Authors' Affiliations: ¹ Tokyo Research Laboratories, Kyowa Hakko Kogyo Co., Ltd., Tokyo, Japan; ² Drug Development Research Laboratories Pharmaceutical Research Institute, Kyowa Hakko Kogyo Co., Ltd., Shizuoka, Japan; and ³ Department of Pathology, Jichi Medical School, Tochigi, Japan

Requests for reprints: Kenya Shitara, Tokyo Research Laboratories, Kyowa Hakko Kogyo, Co., Ltd., 3-6-6 Asahi-machi, Machida, Tokyo 194-8533, Japan. Phone: 81-42-725-0857; Fax: 81-42-725-2689; E-mail: kshitara{at}kyowa.co.jp.
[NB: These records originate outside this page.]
# maltose O-acetyltransferase
EC 2.3.1.79
Class: Transferases > Acyltransferases > Transferring groups other than aminoacyl groups
Systematic name: acetyl-CoA:maltose O-acetyltransferase
Also called: maltose transacetylase; maltose O-acetyltransferase; MAT

## Reaction
- acetyl-CoA + maltose = CoA + 6-O-acetyl-alpha-D-glucopyranosyl-(1->4)-D-glucose

## Reactions in KEGG
- Acetyl-CoA + Maltose <=> CoA + Acetyl-maltose (R06251)
- Acetyl-CoA + Maltose <=> CoA + Acetyl-maltose (R01556)

## Substrates
- acetyl-CoA; maltose

## Products
- CoA; 6-O-acetyl-alpha-D-glucopyranosyl-(1->4)-D-glucose

## Comment
- Not identical with EC 2.3.1.18, galactoside O-acetyltransferase. The acetyl group is added exclusively to the C6 position of glucose and to the C6 position of the non-reducing glucose residue of maltose [3]. Other substrates of this enzyme are glucose, which is a better substrate than maltose [2], and mannose and frucose, which are poorer substrates than maltose [2]. Isopropyl-beta-thio-galactose, which is a good substrate for EC 2.3.1.118 is a poor substrate for this enzyme [3].

## Orthologs
- maltose O-acetyltransferase (maa, K00661): E. coli maa

## History
- EC 2.3.1.79 created 1984

## References
- Freundlieb S and Boos W. Maltose transacetylase of Escherichia coli: a preliminary report. Ann Microbiol (Paris) 133A:181-9 (1982) PMID:7041741
- Brand B and Boos W. Maltose transacetylase of Escherichia coli. Mapping and cloning of its structural, gene, mac, and characterization of the enzyme as a dimer of identical polypeptides with a molecular weight of 20,000. J Biol Chem 266:14113-8 (1991) PMID:1856235
- Lo Leggio L et al. The structure and specificity of Escherichia coli maltose acetyltransferase give new insight into the LacA family of acyltransferases. Biochemistry 42:5225-35 (2003) PMID:12731863
LIMK1 (LIM domain kinase 1)
Signalling relations curated in SPIKE. Organism: Homo sapiens.

Upstream: CDC42BPA activates (+) LIMK1 by phosphorylation [Sumi 2001, PMID 11340065]
Upstream: ROCK1 activates (+) LIMK1 by phosphorylation [Sumi 2001, PMID 11018042]
Downstream: LIMK1 activates (+) CFL2 by phosphorylation [Friede 1994, PMID 8079118]
Downstream: LIMK1 activates (+) CFL1 by phosphorylation [Friede 1994, PMID 8079118]
Interacts with: CFL1 (IP) [PMID 16713569, 17853892]; PAK2 (Y2H) [PMID 16837009, 17145710]; LATS1 (Y2H) [PMID 15220930, 17145710]; MAPK14 [PMID 16456544]; MAPKAPK2 [PMID 16456544]
Organism: Homo sapiens
Source: PhosphoSitePlus regulatory sites

Modified sites with a known effect (2):
- T297 phosphorylation: ACGRTTEtEKVQEFQ | domain RhoGAP | function: activity, induced; protein conformation | PMID 16087181
- S509 phosphorylation: FLRRQIAsEKEEIER | function: activity, induced | PMID 16087181

Protein: RALBP1 (ralA binding protein 1)
Protein type: GAP; GAP, Rac/Rho
UniProt: Q15311
An enzyme

[Reaction]
1-aminocyclopropane-1-carboxylate + ascorbate + O2 = ethene + cyanide + dehydroascorbate + CO2 + 2 H2O

[Reactions in KEGG]
1-Aminocyclopropane-1-carboxylate + Ascorbate + Oxygen <=> Ethylene + Cyanide ion + Dehydroascorbate + CO2 + 2 H2O (R07214)

[Substrates]
1-aminocyclopropane-1-carboxylate; ascorbate; O2

[Products]
ethene; cyanide; dehydroascorbate; CO2; H2O

[Pathways]
Cysteine and methionine metabolism (map00270)
Metabolic pathways (map01100)
Biosynthesis of secondary metabolites (map01110)

Name of this enzyme: aminocyclopropanecarboxylate oxidase
EC 1.14.17.4
Class: Oxidoreductases > Acting on paired donors, with incorporation or reduction of molecular oxygen > With reduced ascorbate as one donor, and incorporation of one atom of oxygen into the other donor
Systematic name: 1-aminocyclopropane-1-carboxylate oxygenase (ethene-forming)
Also called: ACC oxidase; ethylene-forming enzyme; 1-aminocyclopropane-1-carboxylate oxygenase (ethylene-forming)

[Comment]
A nonheme iron enzyme. Requires CO2 for activity. In the enzyme from plants, the ethene has signalling functions such as stimulation of fruit-ripening.

[Orthologs]
aminocyclopropanecarboxylate oxidase (K05933): Arabidopsis EFE, AT1G12010, ACO2, AT1G77330, ACO1

[History]
EC 1.14.17.4 created 2003

[References]
Zhang Z et al. Expression, purification and characterization of 1-aminocyclopropane-1-carboxylate oxidase from tomato in Escherichia coli. Biochem J 307 ( Pt 1):77-85 (1995) PMID:7717997
Zhang Z et al. Metal-catalyzed oxidation and mutagenesis studies on the iron(II) binding site of 1-aminocyclopropane-1-carboxylate oxidase. Biochemistry 36:15999-6007 (1997) PMID:9398335
Pirrung MC. Ethylene biosynthesis from 1-aminocyclopropanecarboxylic acid. Acc Chem Res 32:711-718 (1999)
Charng YY et al. The catalytic mechanism of 1-aminocyclopropane-1-carboxylic acid oxidase. Arch Biochem Biophys 385:179-85 (2001) PMID:11361015
Thrower JS et al. Steady-state kinetics of substrate binding and iron release in tomato ACC oxidase. Biochemistry 40:9717-24 (2001) PMID:11583172
Organism: Mus musculus
Source: miRTarBase
Content: experimentally tested microRNA to target interactions; genes are those of the organism named

Weak evidence from HITS-CLIP聽, PMID 24038734 (1):
- Vmp1 (vacuole membrane protein 1)

microRNA: hsa-miR-5590-5p
Relations of Homo sapiens LIMA1 in Comparative Toxicogenomics Database, through Pathway Commons
Gene-to-gene relations here were derived automatically, often by joining two papers through a shared chemical. They need not mean that one gene acts on the other.

LIMA1 has its expression controlled by FGF2 [PMID 37664457]; NOG [PMID 27188386]; TGFB1 [PMID 30165855].
LIMA1 has its state changed by AQP7 [PMID 11972053, 32406909]; AQP9 [PMID 11972053, 19341753, 32406909]; AS3MT [PMID 28537708, 32406909]; CTSL [PMID 23968587, 32406909]; GSTO1 [PMID 16930657, 32406909]; OGA; PNP [PMID 12928150, 19248796, 32406909]; SLCO1B1 [PMID 16479312, 32406909].
LIMA1 is affected by (-)-demecolcine [PMID 23649840]; 17beta-estradiol [PMID 22574217, 30165855, 31614463]; 2,2',4,4'-Tetrabromodiphenyl ether [PMID 31675489]; 2,4,6-tribromophenol [PMID 31675489]; 2,4-dibromophenyl 2,4,6-tribromophenyl ether [PMID 31675489]; 3,3',5,5'-tetrabromobisphenol A [PMID 31675489]; 3-methylcholanthrene [PMID 20348232]; 4,4'-sulfonyldiphenol [PMID 31601247]; Bisphenol B [PMID 34186270]; CGP 52608 [PMID 28238834]; Copper [PMID 20971185]; Cuprizon [PMID 34122009]; Delta(9)-tetrahydrocannabinol [PMID 29691375]; FR900359 [PMID 37730182]; Gold [PMID 25523186]; Lactic Acid [PMID 30851411]; N(alpha)-methyl-L-tryptophan [PMID 31054353]; Silver [PMID 28959546]; Vincristine [PMID 23649840]; acrolein [PMID 32699268, 32845096]; all-trans-retinoic acid [PMID 16951191, 21934132]; alpha phellandrene [PMID 25075043]; alpha-pinene [PMID 32699268]; arsenite(3-) [PMID 32406909]; atrazine [PMID 22378314].
LIMA1 is affected by avobenzone [PMID 31016361]; benzatropine [PMID 34122009]; benzo[a]pyrene [PMID 17879257, 19770486, 20064835, 20106945, 21632981, 22228805 and 3 more]; benzo[e]pyrene [PMID 30157460]; bis(2-ethylhexyl) phthalate [PMID 31163220]; bisphenol A [PMID 29275510, 29718440, 30816183, 31675489, 32528016, 33376534 and 1 more]; bisphenol F [PMID 34186270]; bortezomib [PMID 20977926]; butan-1-ol [PMID 29432896]; caffeine [PMID 35688186]; chloropicrin [PMID 26352163, 28476498]; cisplatin [PMID 27392435]; cobalt dichloride [PMID 19320972, 24386269]; copper(II) oxide [PMID 25470785]; copper(II) sulfate [PMID 19549813, 19789285]; cosmetic [PMID 33325755]; coumarin [PMID 35688186]; coumestrol [PMID 19167446]; crocidolite asbestos [PMID 18687144]; cyclosporin A [PMID 20106945, 25562108]; decabromodiphenyl ether [PMID 31675489]; dorsomorphin [PMID 27188386]; doxorubicin [PMID 29803840]; entinostat [PMID 27188386]; enzyme inhibitor [PMID 23301498].
LIMA1 is affected by flame retardant [PMID 33325755]; gallic acid [PMID 34408198]; geldanamycin [PMID 26705709]; hexadecanoic acid [PMID 28073184]; hydrogen peroxide [PMID 20044591]; isobutanol [PMID 29432896]; ivermectin [PMID 32959892]; methapyrilene [PMID 30157460]; methyl methanesulfonate [PMID 23649840]; methylmercury chloride [PMID 28001369]; ozone [PMID 32699268, 32845096]; paracetamol [PMID 21420995]; perfluorooctanoic acid [PMID 26879310, 33325755]; phenobarbital [PMID 19159669]; phenylmercury acetate [PMID 26272509, 27188386]; phytoestrogen [PMID 33325755]; plasticiser [PMID 33325755]; progesterone [PMID 18037150, 20864642]; quercetin [PMID 21632981]; ribonucleotide; silicon dioxide [PMID 25895662]; sulforaphane [PMID 31838189]; thimerosal [PMID 27188386]; torcetrapib [PMID 23228038]; trichloroethene [PMID 26018768].
LIMA1 is affected by trichostatin A [PMID 24935251, 26272509, 27188386, 28542535]; tunicamycin [PMID 22378314]; valproic acid [PMID 23179753, 25979313, 28001369]; volatile organic compound [PMID 32699268].
LIMA1 is in a complex with AHR; G3BP1; RORA.
AFDX 384
Neogale vison, Comparative Toxicogenomics Database, MeSH C065959

AFDX 384 binds to protein:
- CHRM2 (PMID 18295336)

Interactions in context:
- Mercuric Chloride inhibits the reaction [AFDX 384 binds to CHRM2 protein] (PMID 18295336)
- Methylmercury Compounds inhibits the reaction [AFDX 384 binds to CHRM2 protein] (PMID 18295336)
- Methylmercury Compounds promotes the reaction [AFDX 384 binds to CHRM2 protein] (PMID 18295336)
# ACADVL
Type: protein
Organism: Homo sapiens
Identifier: P49748
Protein name: Very long-chain acyl-CoA dehydrogenase, mitochondrial

Curated causal relations that act on it:
PRKACA (cAMP-dependent protein kinase catalytic subunit alpha) up-regulates the activity of ACADVL by phosphorylation at Ser586 (VVVLSRAsRSLSEGH).
  Evidence (PMID 19889959; in vitro): As shown in Fig. 2C, an in vitro kinase assay carried out using PKA and a GST fusion protein containing the COOH-terminal 258 amino acids showed the protein to be efficiently phosphorylated in a time-dependent manner.  Furthermore, a phosphorylation-negative mutant (S586A) VLCAD shows reduced electron transfer activity and a strong dominant-negative effect on fatty acid beta-oxidation.
Relations of Homo sapiens PRSS59P in Comparative Toxicogenomics Database, through Pathway Commons

PRSS59P is affected by cadmium atom [PMID 35301059].
calyculin A
Mesocricetus auratus, Comparative Toxicogenomics Database, MeSH C059041

Calyculin A results in increased phosphorylation of protein:
- ADRA1B (PMID 10683197)
Pathway figure: Reassessing the Abundance of miRNAs in the Human Pancreas and Rodent Cell Lines and Its Implication
Paper: Reassessing the Abundance of miRNAs in the Human Pancreas and Rodent Cell Lines and Its Implication. Guihua Sun, et al. Noncoding RNA. 2023 Apr;9(2):20. PMC10037588, F6
Automatic matches of the figure's words to Homo sapiens gene names (unchecked): INS, INSR, CBL, GRB2, TSC2, RHEB, ELK1, FOXO1, BAD, EIF4E, POC1A, FAS
Automatic matches of the figure's words to Mus musculus gene names (unchecked): Insr, Lar, Cbl, Grb2, Ps, tor, tp, Tsc2, Rheb, Elk1, Foxo1, Bad, Eif4e, Poc1a, Acc, Fas

Caption: KEGG pathway view of islet-genes that are experimentally validated targets of miR-148a-3p, miR-375, and miR-7-5p. All islet-genes that are experimentally validated targets of miR-148a-3p, miR-375, and miR-7 were put into Pathview to generate a KEGG pathway graph of the insulin signaling pathway (hsa04910). If the node of a protein is labeled in white, no targets from the three miRNAs is involved in regulating this protein. Nodes labeled from yellow to green to red indicate that an increased number of targets are correlated with the protein at this node in the pathway.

Purpose: Fibroblast growth factor 8b (FGF8b) has been implicated in oncogenesis of sex hormone–related malignancies. A murine monoclonal anti-FGF8 antibody, KM1334, has been raised against a FGF8b-derived peptide and shown to neutralize FGF8b activity in an androgen-dependent mouse mammary cell line (SC-3) in vitro growth. The purpose of this study was to evaluate KM1334 as a therapeutic agent for FGF8-dependent cancer.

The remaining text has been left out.